A popular Cambodian movie has been banned by the government after showing for 11

days at a Phnom Penh cinema.

The Vimean Tip cinema was ordered to drop the movie, which was being screened

three times a day, and pull down a sign advertising it on Feb. 11.

The movie, entitled The Three Worlds (representing earth, heaven and hell),

is a comedy critical of the government and of Vietnamese in Cambodia.

Director Kiet Thao said the film had received a good response from viewers

"because our story was not about love but about the real being of our people in

this current society."

Government officials, he said, told him they believed the movie had been

supported by a political party because of its content and because it was

initially screened for free.

Kiet Thao said that at the film's first few screenings, he had let teachers,

students, journalists, policemen and soldiers to see the movie for free.

"I did that because teachers get low salaries, and students don't have much

money for tickets. Traditionally, soldiers and policemen have long been allowed

to see films free."

He allowed journalists to watch the film free to help publicize it.

Thao said he had received no political funding for the $10,000

production.

"The government should have penalized us rather than close the movie down if

we made a mistake," he said, adding that he held little hope of being allowed to

re-screen the film.

Bun Narith, spokesman for the government's Video and Film Department-which

censors films- said the movie had been stopped because Thao did not honor his

contract with the department.

He said the film producer had screened the original copy of the movie,

instead of a version cut and approved by the department.

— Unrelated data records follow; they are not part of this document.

D-Glutamine and D-glutamate metabolism in Methanoplanus petrolearius (strain DSM 11571 / OCM 486 / SEBR 4847)
Subsystem of Path2Models BMID000000141694, a genome-scale metabolic model of Methanoplanus petrolearius (strain DSM 11571 / OCM 486 / SEBR 4847). It holds 3 reactions and 13 genes.
The model assigns no subsystems; reactions are grouped by the KEGG pathway of their KEGG reaction. Arrows are two-way because the pipeline did not curate directions.

- H2O + L-glutamine zwitterion <=> NH4(+) + L-glutamate in the intracellular. L-Glutamine amidohydrolase (EC 1.4.1.13, 1.4.7.1, 3.5.1.2, 3.5.1.38, 4.3.3.6, 6.3.5.4, 6.3.5.5), encoded by MPET_RS06365 [Mpet_1254] or MetaCyc_GHOF_1301_MONOMER or MetaCyc_GHOF_1970_MONOMER or MetaCyc_GHOF_2139_MONOMER or MetaCyc_GHOF_83_MONOMER or MetaCyc_GHOF_1290_MONOMER or MetaCyc_GHOF_1550_MONOMER or MetaCyc_GHOF_1767_MONOMER. KEGG R00256.
- H2O + NAD(+) + L-glutamate <=> H(+) + NADH(2-) + NH4(+) + 2-oxoglutarate in the intracellular. L-glutamate:NAD+ oxidoreductase (deaminating) (EC 1.4.1.2, 1.4.1.3, 1.4.1.4), encoded by MPET_RS11570 [Mpet_2295] or MPET_RS01600 [Mpet_0318] or MPET_RS06735 [Mpet_1328] or gltA [Mpet_2094]. KEGG R00243.
- H2O + NADP(+) + L-glutamate <=> H(+) + NH4(+) + 2-oxoglutarate + NADPH in the intracellular. L-Glutamate:NADP+ oxidoreductase (deaminating) (EC 1.4.1.13, 1.4.1.2, 1.4.1.3, 1.4.1.4), encoded by MPET_RS11570 [Mpet_2295] or MPET_RS01600 [Mpet_0318] or MPET_RS06735 [Mpet_1328] or gltA [Mpet_2094] or MetaCyc_GHOF_2343_MONOMER or MetaCyc_GHOF_2139_MONOMER or MetaCyc_GHOF_1290_MONOMER or MetaCyc_GHOF_1767_MONOMER. KEGG R00248.

Genes: MPET_RS11570, MPET_RS01600, MPET_RS06735, gltA, MetaCyc_GHOF_2343_MONOMER, MetaCyc_GHOF_2139_MONOMER, MetaCyc_GHOF_1290_MONOMER, MetaCyc_GHOF_1767_MONOMER, MPET_RS06365, MetaCyc_GHOF_1301_MONOMER, MetaCyc_GHOF_1970_MONOMER, MetaCyc_GHOF_83_MONOMER, MetaCyc_GHOF_1550_MONOMER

Thao denied that, saying he had only used the original version when two

amended copies of it had been ruined. He said he had got the department's

permission to do so.

The movie is critical of corrupt government officials, the government's

performance and the state of Cambodian society.

In one scene critical of criminally accused paying off judges, a journalist,

seeing a thief being released from a court, asks: "Why is the thief the same man

[who has been] arrested before?"

"Because the judge is also the same man," the thief replies.

The film also refers to Vietnamese settlers in Cambodia and paints a picture

of them, as well as Thais, taking over the best houses.